Records from a collection:
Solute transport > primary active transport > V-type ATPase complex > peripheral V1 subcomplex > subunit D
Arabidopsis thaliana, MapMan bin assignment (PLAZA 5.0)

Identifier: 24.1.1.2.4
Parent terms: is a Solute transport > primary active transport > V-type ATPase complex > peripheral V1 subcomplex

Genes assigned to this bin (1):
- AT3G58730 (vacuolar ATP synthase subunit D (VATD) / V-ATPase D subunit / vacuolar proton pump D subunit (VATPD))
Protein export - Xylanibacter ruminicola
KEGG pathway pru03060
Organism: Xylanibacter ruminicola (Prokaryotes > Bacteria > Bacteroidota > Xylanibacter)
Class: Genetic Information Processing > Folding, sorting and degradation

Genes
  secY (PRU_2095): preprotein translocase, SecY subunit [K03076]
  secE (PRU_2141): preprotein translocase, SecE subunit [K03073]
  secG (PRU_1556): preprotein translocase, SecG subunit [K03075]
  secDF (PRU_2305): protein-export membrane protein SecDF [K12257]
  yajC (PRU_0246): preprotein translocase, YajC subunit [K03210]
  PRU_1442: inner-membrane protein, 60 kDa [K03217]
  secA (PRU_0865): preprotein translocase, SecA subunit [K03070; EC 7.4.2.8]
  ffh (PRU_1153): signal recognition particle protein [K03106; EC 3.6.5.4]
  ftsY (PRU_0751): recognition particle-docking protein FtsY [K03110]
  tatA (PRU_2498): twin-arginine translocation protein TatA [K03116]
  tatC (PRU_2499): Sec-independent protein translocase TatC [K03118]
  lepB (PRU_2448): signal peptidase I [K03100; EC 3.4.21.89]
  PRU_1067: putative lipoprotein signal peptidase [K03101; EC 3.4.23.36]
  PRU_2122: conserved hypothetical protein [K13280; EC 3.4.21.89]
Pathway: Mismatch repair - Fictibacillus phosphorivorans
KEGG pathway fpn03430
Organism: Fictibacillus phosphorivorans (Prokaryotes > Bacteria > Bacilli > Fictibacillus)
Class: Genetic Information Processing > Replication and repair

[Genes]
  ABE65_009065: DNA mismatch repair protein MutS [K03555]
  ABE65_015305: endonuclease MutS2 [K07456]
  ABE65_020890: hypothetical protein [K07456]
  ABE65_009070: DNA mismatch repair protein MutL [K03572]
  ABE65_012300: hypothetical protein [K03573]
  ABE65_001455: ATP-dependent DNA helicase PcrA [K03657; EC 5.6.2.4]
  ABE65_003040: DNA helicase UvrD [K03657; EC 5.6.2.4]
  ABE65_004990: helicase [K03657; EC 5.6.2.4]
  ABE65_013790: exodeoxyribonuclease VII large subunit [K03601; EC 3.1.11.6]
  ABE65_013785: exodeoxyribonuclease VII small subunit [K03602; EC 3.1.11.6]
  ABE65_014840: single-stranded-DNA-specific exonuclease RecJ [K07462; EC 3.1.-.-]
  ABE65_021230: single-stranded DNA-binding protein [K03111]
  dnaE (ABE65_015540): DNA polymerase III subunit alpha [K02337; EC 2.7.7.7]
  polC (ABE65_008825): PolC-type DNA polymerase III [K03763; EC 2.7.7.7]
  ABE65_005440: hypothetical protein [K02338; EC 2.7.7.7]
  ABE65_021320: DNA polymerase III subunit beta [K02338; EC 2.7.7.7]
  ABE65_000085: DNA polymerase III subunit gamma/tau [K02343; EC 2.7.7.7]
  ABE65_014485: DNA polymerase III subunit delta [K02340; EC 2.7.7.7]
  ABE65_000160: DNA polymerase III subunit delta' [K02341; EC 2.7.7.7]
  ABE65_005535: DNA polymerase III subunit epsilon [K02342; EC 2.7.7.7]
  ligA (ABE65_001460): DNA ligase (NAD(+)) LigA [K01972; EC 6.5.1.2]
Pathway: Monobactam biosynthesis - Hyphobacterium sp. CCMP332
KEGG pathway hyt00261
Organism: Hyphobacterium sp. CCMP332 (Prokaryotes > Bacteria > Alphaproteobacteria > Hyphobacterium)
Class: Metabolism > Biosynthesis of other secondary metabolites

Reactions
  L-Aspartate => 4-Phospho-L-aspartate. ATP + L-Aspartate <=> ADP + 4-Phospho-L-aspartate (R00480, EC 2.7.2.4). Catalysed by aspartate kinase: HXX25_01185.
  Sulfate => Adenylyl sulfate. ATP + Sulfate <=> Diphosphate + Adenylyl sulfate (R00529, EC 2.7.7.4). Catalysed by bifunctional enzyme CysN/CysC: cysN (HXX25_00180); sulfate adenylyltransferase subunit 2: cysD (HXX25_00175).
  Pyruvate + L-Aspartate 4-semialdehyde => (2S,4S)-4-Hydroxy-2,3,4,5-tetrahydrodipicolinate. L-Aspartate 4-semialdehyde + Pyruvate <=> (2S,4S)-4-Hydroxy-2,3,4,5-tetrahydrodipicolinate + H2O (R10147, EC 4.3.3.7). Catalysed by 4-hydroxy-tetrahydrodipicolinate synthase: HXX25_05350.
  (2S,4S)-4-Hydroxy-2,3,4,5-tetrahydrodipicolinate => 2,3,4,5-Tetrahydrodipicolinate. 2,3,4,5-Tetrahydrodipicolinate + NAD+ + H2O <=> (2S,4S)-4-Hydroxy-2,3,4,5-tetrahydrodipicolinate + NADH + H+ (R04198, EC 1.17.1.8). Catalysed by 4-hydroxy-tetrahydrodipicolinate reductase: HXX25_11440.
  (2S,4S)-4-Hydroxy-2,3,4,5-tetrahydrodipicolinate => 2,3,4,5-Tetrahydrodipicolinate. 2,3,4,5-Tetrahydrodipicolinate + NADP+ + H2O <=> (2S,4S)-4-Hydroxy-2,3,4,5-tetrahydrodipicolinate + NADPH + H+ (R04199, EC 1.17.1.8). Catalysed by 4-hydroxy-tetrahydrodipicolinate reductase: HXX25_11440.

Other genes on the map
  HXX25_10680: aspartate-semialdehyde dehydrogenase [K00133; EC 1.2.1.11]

#### Your task
Your task is to copy every line of the entries that contains the string "Xylanibacter".

#### Task answer
Protein export - Xylanibacter ruminicola
Organism: Xylanibacter ruminicola (Prokaryotes > Bacteria > Bacteroidota > Xylanibacter)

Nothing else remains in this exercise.